The film is ostensibly about a man, Johnny, played by Wiseau, and how his relationship with his girlfriend Lisa fails because of her infidelity. This manifests itself in her seducing the clueless Mark, who is supposedly Johnny’s best friend. We know this because he repeatedly tells us. The dialogue here is so bad that it’s a wonder Wiseau can even speak English.

One particularly engrossing scene has him talking to a woman at a flower shop. Though she responds to his hello, she later says that she “didn’t recognize him,” and ends her part of the conversation by saying, “You’re my favorite customer.” For his part, Johnny says hi about seven times, including to a dog. Only his English is so bad that instead of hi it comes out as ‘hai,’ and becomes an instant catch phrase to adopt when greeting one’s friends.

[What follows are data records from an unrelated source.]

Paper: PMC7545447
Source: Rummagene, which extracts columns of genes from supplementary tables. Genes are given as human symbols even where the study used another organism, and not in the table's order.

Column: BMRI2020-8037273.nxml--Symbol
Caption: 1(b)). Among them, RAP1GAP2 and ACTA1 were the most upregulated and downregulated mRNAs, respectively (**Table 1**)  Top 10 upregulated and downregulated mRNAs in AFRAP1GAP2LOC388588DDIT4LPCDHB5TRPV1LOC100509886C1orf93CCDC30CCL18MPHOSPH9ACTA1COLEC11SMOC2ITGB1BP3INMTWIPI1B3GNT2OSTF1HEY1SPON1
Genes (18): NMRK2, SPON1, TRPV1, INMT, OSTF1, COLEC11, HEY1, DDIT4L, PRXL2B, CCDC30, B3GNT2, RAP1GAP2, ACTA1, SMOC2, WIPI1, CCL18, PCDHB5, MPHOSPH9
Genes (688): AARS1, ABHD10, ABI1, ABRACL, ACAA2, ACAD9, ACADS, ACAT2, ACIN1, ACO2, ACP3, ACTBL2, ACTN3, ACTN4, ACTR3, ADPGK, AFG3L2, AGPS, AHNAK, AHSA1, AIF1, AIFM1, AIMP1, AIP, AK2, AKAP8L, AKR1A1, ALCAM, ALDH1L2, ALDH2, AMPD2, ANP32B, ANP32E, ANPEP, ANXA4, ANXA6, AP2A1, AP2A2, AP2M1, AP3B1, APEH, APEX1, APOOL, ARFIP1, ARHGAP1, ARHGAP17, ARHGAP18, ARHGEF1, ARHGEF7, ARL8A, ARPC1A, ARRB1, ASAH1, ASPH, ATAD3A, ATG3, ATG7, ATP13A1, ATP1B3, ATP5F1B, ATP5PO, ATP6V0A1, ATP6V0D1, ATP6V1A, ATP6V1B2, ATP6V1C1, ATP6V1D, ATP6V1E1, ATP6V1G1, B2M, BASP1, BAZ1A, BAZ1B, BCAP29, BCL2L13, BCLAF1, BLMH, BLVRA, BLVRB, BRIX1, BSG, BTK, BUB3, BZW2, C1QBP, C5AR1, CA2, CADM1, CALR, CAMK2D, CANX, CAPG, CAPN1, CAPN2, CAPRIN1, CAPZA2, CAPZB, CARHSP1, CAST, CAT, CBR1, CBX1, CCAR1, CCDC88A, CCT2, CD14, CD163, CD38, CD81, CDC5L, CDK1, CELF1, CES1, CHCHD2, CHD4, CHI3L1, CHMP4A, CHMP4B, CIRBP, CKAP4, CKB, CLIC4, CLINT1, CLPB, CLPP, CLPX, CNBP, COA7, COPB1, COPE, COPS2, CORO1A, CORO7, COX5B, CPM, CPNE3, CPSF6, CPSF7, CRIP1, CSNK2A2, CTAGE9, CTNND1, CTSA, CTSB, CTSC, CTSD, CTSH, CTSL, CTSS, CUL5, CYB5B, CYB5R3, CYC1, CYRIB, DAP3, DBT, DCK, DCTN1, DDX21, DDX27, DDX39A, DDX42, DEGS1, DGLUCY, DHRS4, DHX15, DIAPH1, DKC1, DLAT, DMXL2, DNAJA1, DNAJA3, DNAJC10, DNAJC3, DNAJC5, DNAJC7, DNM1L, DNM2, DNTTIP2, DOCK8, DPM1, DRG1, DYNC1I2, ECH1, ECPAS, EEF1D, EEF2, EHD4, EI24, EIF1, EIF2A, EIF2S3, EIF3B, EIF3E, EIF3G, EIF3I, EIF3J, EIF3L, EIF4E, EIF4G1, ELOB, ENOPH1, EPB41L2, EPHX1, EPN1, EPRS1, EPS15, ERAP1, ERMP1, ESD, ESYT1, ETFB, ETHE1, EVL, EXOSC10, FAH, FAM120A, FAM3C, FARSA, FARSB, FASN, FBP1, FBP2, FCER1G, FEN1, FERMT3, FHL1, FIS1, FKBP15, FKBP2, FKBP3, FKBP5, FMC1-LUC7L2, FMNL1, FN1, FN3KRP, FNTA, FSCN1, FUBP3, G3BP2, GAR1, GBA1, GBP1, GCLC, GCLM, GDI1, GET3, GFPT1, GGH, GK, GLA, GLB1, GLG1, GLIPR2, GLOD4, GLRX3, GLS, GLYR1, GMPS, GNS, GOT2, GPX4, GRHPR, GRPEL1, GSPT1, GSTM1, GSTM3, GSTP1, GTF2F2, GTF2I, GTPBP4, GUSB, HAGH, HCFC1, HDAC1, HDGF, HDGFL2, HDLBP, HEXB, HIBADH, HIBCH, HK2, HLA-B, HMBS, HMGB3, HMGCS1, HNRNPA0, HNRNPA1, HNRNPA3, HNRNPDL, HNRNPUL1, HNRNPUL2, HP1BP3, HSD17B11, HSD17B12, HSD17B4, HTATIP2, HUWE1, IARS2, IDH1, IFI35, IGF2BP2, IL4I1, IPO4, IPO9, IQGAP2, ITGAX, ITGB2, ITPA, IVD, KCNAB2, KCTD12, KHDRBS1, KPNB1, KRI1, KRT1, KRT2, KYNU, LAIR1, LAMP1, LAMP2, LAP3, LARP1, LARS1, LETM1, LIMA1, LIPA, LMAN2L, LMNB2, LPXN, LRPAP1, LRRFIP1, LY75, MAGOH, MAK16, MAT2A, MBNL1, MCCC2, MCM2, MCM4, MCM5, MCM6, MDH1, ME1, ME2, MECP2, METTL13, MICAL1, MKI67, MNDA, MOB1B, MPP1, MRPL16, MRPL39, MRPL50, MRPL9, MTA2, MTHFD1, MYBBP1A, MYL6, MYO1F, MYO6, MYO9B, NAA15, NAGA, NAGK, NANS, NAPA, NARS1, NASP, NAT10, NAXE, NCBP1, NCF4, NCKAP1L, NDUFA5, NDUFAB1, NEDD8, NEMF, NENF, NIBAN1, NIPSNAP1, NMI, NONO, NOP2, NOP58, NPC2, NPL, NQO1, NRAS, NT5DC2, NUCB2, NUCLEOLIN, NUDC, NUDCD1, NUDT5, NUMA1, NUP155, NUP205, NUP210, OCIAD1, OGFR, OGT, OSBPL8, OXSR1, P2RX4, PABPC4, PAFAH1B1, PAFAH1B2, PAICS, PBXIP1, PCMT1, PCNA, PCNP, PCYOX1, PDAP1, PDCD11, PDHA1, PDIA6, PDXK, PEBP1, PECAM1, PEPD, PES1, PEX14, PFDN1, PFDN2, PFDN5, PFKP, PGD, PGK1, PGK2, PGLS, PGM2, PHB2, PHF5A, PHGDH, PHPT1, PLCB2, PLEKHO2, PLGRKT, PLIN2, PLPBP, PLS3, PLXNB2, PNN, POTEF, POTEJ, PPA2, PPCS, PPIE, PPP1R7, PPP2R2A, PPP3R1, PPP4R2, PPP5C, PPT1, PRCP, PRDX6, PREP, PRKAR1A, PRKCD, PRPF3, PRPF40A, PRPF6, PRPF8, PSAP, PSAT1, PSIP1, PSMA3, PSMA5, PSMB2, PSMB7, PSMC1, PSMC5, PSMD11, PSMD13, PSMD7, PSMD8, PTGR1, PTMA, PTPA, PTPN1, PTPRE, PTRH2, PUM3, PYCARD, QPRT, RAB11A, RAB14, RAB1B, RAB21, RAB31, RAB32, RAB35, RAB3GAP2, RAB5C, RAB6A, RAD23A, RAE1, RALB, RANBP1, RANGAP1, RBBP7, RBM14, RBM17, RBM28, RBM4B, RBM8A, RCC2, RCN1, RDX, RMDN1, RNH1, RO60, RP2, RPA1, RPL10, RPL3, RPL35, RPL7L1, RPS17, RPS2, RPS6KA1, RPS6KA3, RRBP1, RRP12, RRP1B, RSL1D1, RSU1, RTCA, RTCB, RUVBL2, S100A12, S100A4, S100A8, S100A9, SACM1L, SAFB, SAMM50, SARNP, SCFD1, SCPEP1, SDCBP, SDF2L1, SDHAF4, SEC24D, SEC31A, SEC61G, SEC63, SEPTIN11, SF1, SF3A1, SF3B1, SGPL1, SGTA, SGTB, SH3BGRL, SH3BP1, SH3GLB1, SLC25A24, SLC25A6, SLC2A5, SLC3A2, SLK, SMAP2, SMARCA5, SMARCC1, SMC1A, SMNDC1, SND1, SNRPA1, SNRPD1, SNX1, SNX3, SNX5, SNX6, SON, SORD, SRI, SRP54, SRP72, SRP9, SRRM2, SRRT, SSRP1, ST13, STAT3, STK10, STRAP, STT3A, STT3B, STXBP3, SUCLA2, SULT1A1, SUN2, SUPT5H, SYK, SYMPK, SYNCRIP, TALDO1, TAOK3, TARS1, TBCE, TBL1XR1, TBL2, TCEA1, TCERG1, TCOF1, TFAM, TGOLN2, THOP1, THRAP3, THUMPD1, TIMM10, TIMM13, TIMM44, TIPRL, TMCO1, TMED5, TMED7, TMEM87B, TMX3, TNPO1, TNPO3, TNS3, TOMM70, TOP1, TOP2A, TOR1AIP1, TPM1, TPP2, TRAP1, TSNAX, TUBA4A, TUBB3, TWF2, TXNDC12, TXNDC17, TXNDC5, TXNL1, TYMP, U2AF2, UAP1L1, UBA2, UBA6, UBAP2L, UBE2I, UBE2L3, UBE2M, UFD1, UGDH, UGP2, UQCRB, UQCRC2, UQCRFS1, USP14, USP39, USP7, UTP15, UTP23, UTP4, VAC14, VARS1, VAV1, VPS26A, VPS29, VPS35, VPS4B, VRK1, WARS1, WASHC2C, WDFY1, WDR12, WDR3, WDR43, WDR5, WDR75, XRN2, YBX1, YTHDF2, YWHAH, YWHAQ, ZC3H18, ZC3HAV1, ZNF512, ZRANB2, ZYX
Column: ADVS-12-e06307-s002.xlsx-Sheet1-Gene_Symbol_short

Paper: PMC12622447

“The Room” is an exercise in recognizing all that can go wrong with a movie. It has continuity errors, meaningless motifs, terribly stiff dialogue and atrocious acting. Story lines are brought up and then never resolved, as in when Denny, the young neighbor Johnny and Lisa look after, gets into trouble with a drug dealer.

The scene that is perhaps most iconic of the film isn’t even its own. Johnny’s epic outcry “You are tearing me apart, Lisa!” is lifted from the iconic James Dean movie “Rebel Without a Cause,” though the lack of any discernible cadence in Wiseau’s voice takes a tragic moment and makes it hilarious.

This movie so bad that Kyle Vogt, the actor who plays Johnny’s friend Peter, quit the film during production, and his lines had to be given to another actor.

The most shocking thing, however, is that all of these terrible and poorly thought-out decisions coalesce to create a wholly engrossing movie-going experience. Such an enjoyable experience, indeed, that the film is regularly shown in theaters as the premiere ‘midnight movie.’

Fans have made an event of the showings, dressing up as Johnny, throwing footballs around the theater and yelling “Go! Go! Go!” as the camera does one of its many panning shots of San Francisco. It creates an atmosphere similar to live viewings of “Rocky Horror Picture Show,” only less sexually depraved and way more awkward.

The reason this movie is so enjoyable is because it is so cringe-worthy that there comes a point where the horribleness of it numbs the mind, and the only response left is to laugh. It is an ordeal best experienced with friends, one that will undoubtedly test the limits of your friendship, but one that may, with some luck and a lot of laughs, make it even stronger.